What needs to be done: Output exactly the lines below, starting with the line that has "- ABCA1 (ATP" and going on through the line that has "- CTRB2 (chymotrypsinogen B2)", both included, and no other lines.

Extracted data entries
_ _ _ _ _ _ _

Gene set: CPC006 MCF7 6H-ct-200783-10.0
Species: Homo sapiens
Database: Enrichr library LINCS L1000 Chem Pert
Set type: genes differentially expressed after treatment with a drug or compound
Resource: https://clue.io/

Up-regulated or higher (97):
- HNF4G (hepatocyte nuclear factor 4 gamma)
- CDHR1 (cadherin related family member 1)
- BNC2 (basonuclin zinc finger protein 2)
- HSP90B1 (heat shock protein 90 beta family member 1)
- USP14 (ubiquitin specific peptidase 14)
- ANXA2P2 (annexin A2 pseudogene 2)
- HSPH1 (heat shock protein family H (Hsp110) member 1)
- PNLIPRP2 (pancreatic lipase related protein 2 (gene/pseudogene))
- ZWILCH (zwilch kinetochore protein)
- RPL18 (ribosomal protein L18)
- FOXC2 (forkhead box C2)
- MBNL1 (muscleblind like splicing regulator 1)
- ELAC2 (elaC ribonuclease Z 2)
- NREP (neuronal regeneration related protein)
- RNF34 (ring finger protein 34)
- DOCK6 (dedicator of cytokinesis 6)
- UBQLN2 (ubiquilin 2)
- ASRGL1 (asparaginase and isoaspartyl peptidase 1)
- DICER1 (dicer 1, ribonuclease III)
- AOX1 (aldehyde oxidase 1)
- C6orf62 (chromosome 6 open reading frame 62)
- C5 (complement C5)
- DAP (death associated protein)
- LOC100499177
- EDA2R (ectodysplasin A2 receptor)
- ZXDB (zinc finger X-linked duplicated B)
- AP2S1 (adaptor related protein complex 2 subunit sigma 1)
- CLN3 (CLN3 lysosomal/endosomal transmembrane protein, battenin)
- INVS (inversin)
- ZNF586 (zinc finger protein 586)
- MELK (maternal embryonic leucine zipper kinase)
- SLC3A2 (solute carrier family 3 member 2)
- SH3BP5 (SH3 domain binding protein 5)
- AVEN (apoptosis and caspase activation inhibitor)
- EP300 (EP300 lysine acetyltransferase)
- PTK2B (protein tyrosine kinase 2 beta)
- ZXDC (ZXD family zinc finger C)
- EN1 (engrailed homeobox 1)
- SOX11 (SRY-box transcription factor 11)
- WASHC4 (WASH complex subunit 4)
- ERG (ETS transcription factor ERG)
- CDC45 (cell division cycle 45)
- PLXNA1 (plexin A1)
- AKR1B1 (aldo-keto reductase family 1 member B)
- GRID2 (glutamate ionotropic receptor delta type subunit 2)
- ALDOB (aldolase, fructose-bisphosphate B)
- IPO7 (importin 7)
- ZNF10 (zinc finger protein 10)
- CCDC91 (coiled-coil domain containing 91)
- TMEM258 (transmembrane protein 258)
- UBE2C (ubiquitin conjugating enzyme E2 C)
- PKLR (pyruvate kinase L/R)
- REG1CP (regenerating family member 1 gamma, pseudogene)
- LOXL1 (lysyl oxidase like 1)
- PPP1R14B (protein phosphatase 1 regulatory inhibitor subunit 14B)
- HEMK1 (HemK methyltransferase 1, mitochondrial release factors N(5)-glutamine)
- EPOR (erythropoietin receptor)
- APOE (apolipoprotein E)
- CCDC144A (coiled-coil domain containing 144A)
- IDUA (alpha-L-iduronidase)
- RETREG2 (reticulophagy regulator family member 2)
- ATP6V1E1 (ATPase H+ transporting V1 subunit E1)
- DCLK1 (doublecortin like kinase 1)
- CD84 (CD84 molecule)
- CCL25 (C-C motif chemokine ligand 25)
- EPS8 (EGFR pathway substrate 8, signaling adaptor)
- ARHGAP35 (Rho GTPase activating protein 35)
- ADAM12 (ADAM metallopeptidase domain 12)
- CRTC3 (CREB regulated transcription coactivator 3)
- ADH5 (alcohol dehydrogenase 5 (class III), chi polypeptide)
- TWF2 (twinfilin actin binding protein 2)
- CCR9 (C-C motif chemokine receptor 9)
- PRPF18 (pre-mRNA processing factor 18)
- APEH (acylaminoacyl-peptide hydrolase)
- GPR65 (G protein-coupled receptor 65)
- VWA7 (von Willebrand factor A domain containing 7)
- P4HA2 (prolyl 4-hydroxylase subunit alpha 2)
- FAM234B (family with sequence similarity 234 member B)
- OTULINL (OTU deubiquitinase with linear linkage specificity like)
- DTL (denticleless E3 ubiquitin protein ligase adapter)
- TRIM13 (tripartite motif containing 13)
- ERLIN1 (ER lipid raft associated 1)
- LAP3 (leucine aminopeptidase 3)
- PKP3 (plakophilin 3)
- ABCA1 (ATP binding cassette subfamily A member 1)
- CALM3 (calmodulin 3)
- CRY2 (cryptochrome circadian regulator 2)
- SIKE1 (suppressor of IKBKE 1)
- SYNGR3 (synaptogyrin 3)
- KLHL21 (kelch like family member 21)
- CTRB2 (chymotrypsinogen B2)
- BSPRY (B-box and SPRY domain containing)
- PRL (prolactin)
- SLC27A3 (solute carrier family 27 member 3)
- ERGIC3 (ERGIC and golgi 3)
- IGHM (immunoglobulin heavy constant mu)
- AMT (aminomethyltransferase)

Down-regulated or lower (38):
ARID3B, HTR3A, CARTPT, TBC1D31, NUBP2, HK2, TRAPPC6A, AGK, ALDOC, SPAG7, CBFA2T2, CDS2, BABAM2, ZNF821, ADK, LSM14A, ASMT, ZSCAN16, ARID5B, ARHGAP35, ZNF83, ATP6V1D, OTUB1, NT5DC2, ZSCAN12,
RNH1, FXYD6, CCDC33, HNRNPL, TMEM97, CD4, ZYX, GPD2, DYRK1B, GPR161, CD3G, COPB2, ZZEF1
Organism: Homo sapiens
Source: Enrichr library LINCS L1000 Chem Pert
Set type: genes differentially expressed after treatment with a drug or compound
Resource: https://clue.io/

Up-regulated or higher (85):
- SPRY2 (sprouty RTK signaling antagonist 2)
- ABHD4 (abhydrolase domain containing 4, N-acyl phospholipase B)
- EPAS1 (endothelial PAS domain protein 1)
- INSM1 (INSM transcriptional repressor 1)
- HOXB7 (homeobox B7)
- H2BC9 (H2B clustered histone 9)
- EGR1 (early growth response 1)
- ATF3 (activating transcription factor 3)
- DUSP6 (dual specificity phosphatase 6)
- KRT23 (keratin 23)
- ACKR3 (atypical chemokine receptor 3)
- DNAJB6 (DnaJ heat shock protein family (Hsp40) member B6)
- YBX3 (Y-box binding protein 3)
- RALGDS (ral guanine nucleotide dissociation stimulator)
- MTA1 (metastasis associated 1)
- FST (follistatin)
- EMP1 (epithelial membrane protein 1)
- CLEC2B (C-type lectin domain family 2 member B)
- H2BC5 (H2B clustered histone 5)
- LMNA (lamin A/C)
- RELB (RELB proto-oncogene, NF-kB subunit)
- RCAN1 (regulator of calcineurin 1)
- ACTN4 (actinin alpha 4)
- RPS27L (ribosomal protein S27 like)
- PMAIP1 (phorbol-12-myristate-13-acetate-induced protein 1)
- CES2 (carboxylesterase 2)
- MFAP5 (microfibril associated protein 5)
- ASPN (asporin)
- DKK1 (dickkopf Wnt signaling pathway inhibitor 1)
- CPE (carboxypeptidase E)
- ZMAT3 (zinc finger matrin-type 3)
- MX2 (MX dynamin like GTPase 2)
- ZIC1 (Zic family zinc finger 1)
- CDKN1A (cyclin dependent kinase inhibitor 1A)
- HDAC6 (histone deacetylase 6)
- GADD45A (growth arrest and DNA damage inducible alpha)
- TRAC (T cell receptor alpha constant)
- PDGFD (platelet derived growth factor D)
- ISG15 (ISG15 ubiquitin like modifier)
- IER5 (immediate early response 5)
- PRKCH (protein kinase C eta)
- SCGB2A2 (secretoglobin family 2A member 2)
- RTP4 (receptor transporter protein 4)
- P4HTM (prolyl 4-hydroxylase, transmembrane)
- FOSL1 (FOS like 1, AP-1 transcription factor subunit)
- CLGN (calmegin)
- KLF4 (KLF transcription factor 4)
- KRT6B (keratin 6B)
- HPGD (15-hydroxyprostaglandin dehydrogenase)
- H3C10 (H3 clustered histone 10)
- H2BC12L (H2B clustered histone 12 like)
- RNASE1 (ribonuclease A family member 1, pancreatic)
- KRT14 (keratin 14)
- POSTN (periostin)
- TNFRSF10B (TNF receptor superfamily member 10b)
- GDF15 (growth differentiation factor 15)
- H2BC6 (H2B clustered histone 6)
- ACTA2 (actin alpha 2, smooth muscle)
- TOB1 (transducer of ERBB2, 1)
- CCL4 (C-C motif chemokine ligand 4)
- SDC1 (syndecan 1)
- AREG (amphiregulin)
- PHLDA1 (pleckstrin homology like domain family A member 1)
- MTSS1 (MTSS I-BAR domain containing 1)
- LGALS4 (galectin 4)
- GIMAP6 (GTPase, IMAP family member 6)
- IFI27 (interferon alpha inducible protein 27)
- DDB2 (damage specific DNA binding protein 2)
- SLC25A6 (solute carrier family 25 member 6)
- H2BC12 (H2B clustered histone 12)
- KLF5 (KLF transcription factor 5)
- FXYD3 (FXYD domain containing ion transport regulator 3)
- THBS4 (thrombospondin 4)
- PTPRN2 (protein tyrosine phosphatase receptor type N2)
- MMP10 (matrix metallopeptidase 10)
- APOD (apolipoprotein D)
- SFN (stratifin)
- XIST (X inactive specific transcript)
- SESN1 (sestrin 1)
- HBB (hemoglobin subunit beta)
- H1-2 (H1.2 linker histone, cluster member)
- H2AC6 (H2A clustered histone 6)
- FDXR (ferredoxin reductase)
- HOXD1 (homeobox D1)
- COL3A1 (collagen type III alpha 1 chain)

Down-regulated or lower (73):
ADGRL2 AK4 AKR1C3 ATP2B4 ATP6V1D BICC1 BNIP3 C7 CAPG CBR1 CBR3 CCL2 CDH2 CEP15 CETN2 CTSC DDIT4 DHCR24 DMTF1 DYNLT3 EDNRA ENO2 ETV1 FAM162A FDFT1
FOLR1 GLIPR1 HAT1 HK2 HS3ST3A1 HSPB8 IDI1 IGFBP5 INSIG1 ITGAE KCNJ16 KDM3A LOC100505650 MARCO MBNL1 MGP MLLT11 MSMO1 NEBL NPR3 NUPR1 OAT P4HA1 PAX8 PDZK1IP1
PGK1 PGM1 PLOD2 PPP1R3C PRKD3 PTGDS QPCT SCD SFRP1 SFTPC SFTPD SLC39A8 SLIT2 SPAG4 SPOCK1 STC1 SVIL TACSTD2 TCTN1 TMEM47 TNC VCAN WNT5A

Gene set: LJP008 HA1E 24H-AZ20-3.33
# BRD-K23704908

Organism: Homo sapiens
Source: Harmonizome dataset LINCS L1000 CMAP Chemical Perturbation Consensus Signatures
Set type: small molecule perturbation
Association: gene-small molecule associations by differential expression of gene following small molecule perturbation
Measurement: gene expression by L1000 assay

Increased expression (277):
CDCA3, RPL19, KIF11, XIAP, BUB1, DUSP11, TRMT44, CFI, TMPO, SPC25, MRPL49, BORA, KIF20A, F3, CLEC2B, RS1, S100B, C1R, PLEKHH3, LOC730101, FRYL, PSMD5, RAD21L1, VAMP5, ROR2,
TMT1A, MAGEL2, KDM2A, RBM4B, ELF1, PKD2L2, CUL1, ABHD5, SOX10, DBF4B, SDF2, ADARB2, GGNBP2, ZNF221, ASPM, CKS2, KLHL11, NDUFA8, LATS1, NR2C2, GLT8D2, ARHGAP19, SOX5, HTRA1, IRF9,
MGAT5, ASH1L, HJURP, ANG, FAABTP, PSMB7, PPIA, MPHOSPH10, MBD1, PRODH, CCNB1, MMP10, HROB, RPLP0, DCLRE1A, ETNPPL, PROS1, WNT2B, CBLIF, PRDM4, CDK5RAP2, SLC25A28, PPWD1, CKAP2, PCDHA3,
NCAPD2, RPL17, GML, PTPRC, STXBP1, NDC80, ZKSCAN3, PFKFB1, SP4, PBK, OTC, ZNF460, CCL16, FMO5, PCBP1, SLC35E2B, MMADHC, HNRNPA1, HPR, MRPS30, THNSL2, ZNF24, MAML3, B3GALT4, GRIN2A,
HOXA5, DPY19L1, ZSWIM1, FAF2, DCHS1, CBFA2T2, C2orf68, H1-4, BHMT2, OR7A5, PSTPIP1, AQP1, GJB5, HDAC3, GABPB1, TMEM14A, FGA, BUB1B, TM6SF1, QRICH1, THRB, LZTS1, H2BC9, TMUB2, PSMD12,
PJA2, BAAT, RTCA, CLDND1, CDCA8, EIF1, CALCRL, LAG3, PRPSAP1, SERPING1, NR1H3, RDH16, ATP5F1B, ECI2, KIFBP, ZNF395, NSA2, NFYA, ZNF207, ABCC6, RANBP9, SDS, FGF23, KIF23, DISC1,
RNF4, CDCA4, CYP2C8, ABI3BP, APOL6, ANKHD1, TOP2A, MTO1, ARHGEF5, CCNH, NAT1, CPN2, CPAP, METTL4, CAB39, CYP2C9, PPP2R5A, ABCD3, MYEF2, OR1G1, KCNJ10, MAGED2, SEM1, CITED1, MAPRE1,
DNM3, NFYB, VANGL1, CDC25C, CLEC1A, RBMX, SLC35A1, SVEP1, NUP160, ZNF345, CIDEA, CCNF, RIMS1, CAND1, CPB2, ENPP4, PDPN, HDAC1, ZNF385D, SERPINA6, MAP2K6, REST, TFPI, TUBB4A, ASPA,
RBM39, LHFPL2, DAZAP2, GFRA2, RPL23A, MLLT1, MRPL16, MATR3, CRKL, PPIL6, SOWAHC, GYS2, ASIP, TPX2, EIF1B, CASS4, SNTG2, NCAPH, OIP5, AKR1C2, NDN, LMAN2, ACSM5, MTHFSD, MAGEC3,
F9, FAM13B, MYLIP, DIDO1, BTF3, HOXA4, ITM2A, IL6ST, CUL3, ASNSD1, PTMA, KRTAP2-4, UBE2C, SELENOP, MAP4K1, FGB, C8A, ACACB, ABCB4, ARL6IP5, NTRK1, AANAT, TFG, SOX30, DCC,
RPL7A, HERC2P3, SERPINF1, KIF26B, FBXO2, PTENP1, TRAK1, MRPS22, BMPR2, ZNF778, CERT1, COL15A1, PIK3C2G, CDO1, ARNT, FOXN3-AS2, DNA2, PHIP, KLF3, WBP11, PER3, GLCE, TEX12, ADGRL1, CD69,
CPS1, GPR63

Decreased expression (308):
CRYBB3, PFKFB4, FBXW10B, ZNF639, SPATA31F2P, SIRAL2, ARHGAP26, PTGER1, ZNF783, PHLDA2, HIF1A, HPCAL4, MICAL2, RRP12, DPEP1, OR7C1, CSNK2A1, DVL1, THADA, TASP1, EPM2A, TMPRSS2, NOP56, IPCEF1, PFKP,
SEC23B, OR2B6, AKT3, UNC13A, AGFG1, ITPA, LMAN1L, VEGFA, TNIP1, GNAZ, DNAAF5, EPOR, ESF1, POMGNT1, GRIK4, FXYD2, FBXO22, LINC01565, RAB3B, CNKSR1, PDX1, HKDC1, NCF2, KCNA4, NPY,
PUM3, AEN, INAVA, HSD17B12, ESR2, HTR5A, PRMT3, PANK2, PPIEL, TRPV6, CENPB, FRAS1, CRCP, TNFAIP2, FOSL2, SMURF2, HES2, TMEM158, KDM5C, NAA50, CRIM1, PPP1R14B, GDAP1L1, CLCNKB, CC2D2B,
HEG1, CGREF1, ADAP1, FGF22, CACNA1S, SOAT1, MICAL1, TPM2, TREM1, DDRGK1, SRCAP, SLC5A7, LAMA1, UAP1L1, GLB1L2, QTRT1, ARPC1B, ENO1, MLH3, EBNA1BP2, PCNX2, APRT, IL1B, GSDME, RPH3AL,
GUCA1A, IFT22, FLII, KLK2, FOXE3, XPO6, B4GALT2, ATG10, CTRB2, RAPSN, UBAP2, METTL22, CLPS, PHKB, SMS, MKRN3, HEXA-AS1, GNA12, HES1, RNF216, GLS, ACVR2B-AS1, MOK, CRYGD, PKM,
RBM17, PRDM5, INE1, ACTN1, SNRPA1, IER3, PGLS, MORC1, GPR32, ZNF556, ERCC1, CPLX2, TMEM147, DMTN, AP5S1, LAMA5, SERPINI2, EI24, PDXK, USP32, SMOX, SIRPB1, AOC4P, L2HGDH, POGLUT1,
PTPN11, BOP1, SLITRK2, SBF1, TBL3, TSPYL5, OR7E14P, USP19, RFPL2, AGRN, NADK, JAG1, ADGRB3, BCL2L1, P2RX2, DNPH1, VPREB1, TP53, FAM3C, CAMKMT, IRAK1, ZNF37BP, VTI1B, C5AR2, NAMPT,
IFRD1, DUSP26, DDX54, LILRA2, SNX24, PUS1, CIC, KRT8, GRIA3, EPB41L2, DCX, SLC23A2, CPPED1, ZIC4, ADM, EXOSC1, MAFK, CIB1, INTS11, MEPE, ZNF493, TRAPPC12, CHSY1, FAAH, SLC35F2,
CACNA1I, SH3GLB2, TRAPPC11, PHLDA1, ID4, PRSS8, SCRIB, CCDC33, SLC25A37, TM7SF3, HMBS, MAP2K3, HMHB1, ZNF696, SPTBN2, LYRM1, YARS1, ESRRG, CSPP1, ITGA3, SPAG16, PFAS, ZNF813, WSCD1, GDF15,
SIM2, NPTN, FH, MYH6, CTPS1, PCDHB1, KRTAP1-3, GTPBP4, PLK3, SGCA, SLC4A4, SGSH, RUFY2, TNFRSF14, SLC14A1, MIR9-1HG, DRC8, TAF6, TCEAL4, ZNF93, SPAG1, FAM131B, ZNF692, PDLIM2, PEX10,
ABCA11P, FARP1, GLRX, LY75, POLR2L, SLC19A1, PUS7, KLK3, AHSP, MILR1, AGTPBP1, LRAT, ERI3, INF2, ATR, COTL1, CSNK1G2, NEK4, GNG7, F2RL3, SINHCAF, PDE9A, ADAM9, RAP1GAP2, KRT7,
OSBPL10, CCZ1B, KIFC3, CREB5, CDH22, CAPN1, MYBBP1A, MCOLN3, CELF3, CCDC7, WRAP73, PES1, CSF2, GLRA1, UPK3B, ADCY2, RRP7A, OXSR1, MYO5C, COCH, ZBED2, STK38L, PTCD1, GALE, SLC52A2,
CD68, ZKSCAN7, KYNU, INPP1, PGGHG, EFCAB6, MACROH2A1, AGAP2
Set: CPC012 HA1E 6H-km00799-10.0
Species: Homo sapiens
Database: Enrichr library LINCS L1000 Chem Pert
Set type: genes differentially expressed after treatment with a drug or compound
Resource: https://clue.io/

Up-regulated or higher (79):
AAK1 ADAMTS7 ADAMTS8 AMPH ANK2 ANO10 APMAP ARID4A ATP5MJ ATXN2L AURKA BRCA1 BSPRY C5 CACNA1D CALU CCND2 CD44 CD58 CDC14B CEP104 COPZ1 DDX31 DICER1 DNTTIP2
DTNA EI24 EIF4B ENPP1 FERMT2 GOLGA2 HAVCR1 HLA-DRA HSP90B1 HSPH1 HUNK HUS1 IGHM ITCH JMJD7 KCND3 LRPAP1 MELK NEU2 NPEPL1 NPR2 NPY4R NREP NRIP3 PATJ
PGGT1B PKLR PLCB3 POU3F2 PPP1R14B PRPF18 PTK2B REEP4 RFPL2 RGS5 RPA1 RPL18 RREB1 STX1A TCP11L1 TMEM106C WASHC3 WNT7A WSB2 XK ZKSCAN5 ZNF10 ZNF839 ZNF84 ZNF93
ZNHIT1 ZNRF4 ZP2 ZRSR2

Down-regulated or lower (32):
LARP1 DHX29 DR1 TGFBR2 ACTL7A ASGR2 DLK2 CNTNAP1 NR1H2 FPGS CACNB1 CYLD CENPS CALCB KAZN HADH HNRNPH2 HSD17B12 EIF4EBP1 TERT DST ATG3 GATA3 LDB3 CDH4
FAS APOA1 ABCB9 ST6GALNAC2 ADCY2 NUP188 MVB12B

_ _ _ _ _ _ _

Response for this exercise:
- ABCA1 (ATP binding cassette subfamily A member 1)
- CALM3 (calmodulin 3)
- CRY2 (cryptochrome circadian regulator 2)
- SIKE1 (suppressor of IKBKE 1)
- SYNGR3 (synaptogyrin 3)
- KLHL21 (kelch like family member 21)
- CTRB2 (chymotrypsinogen B2)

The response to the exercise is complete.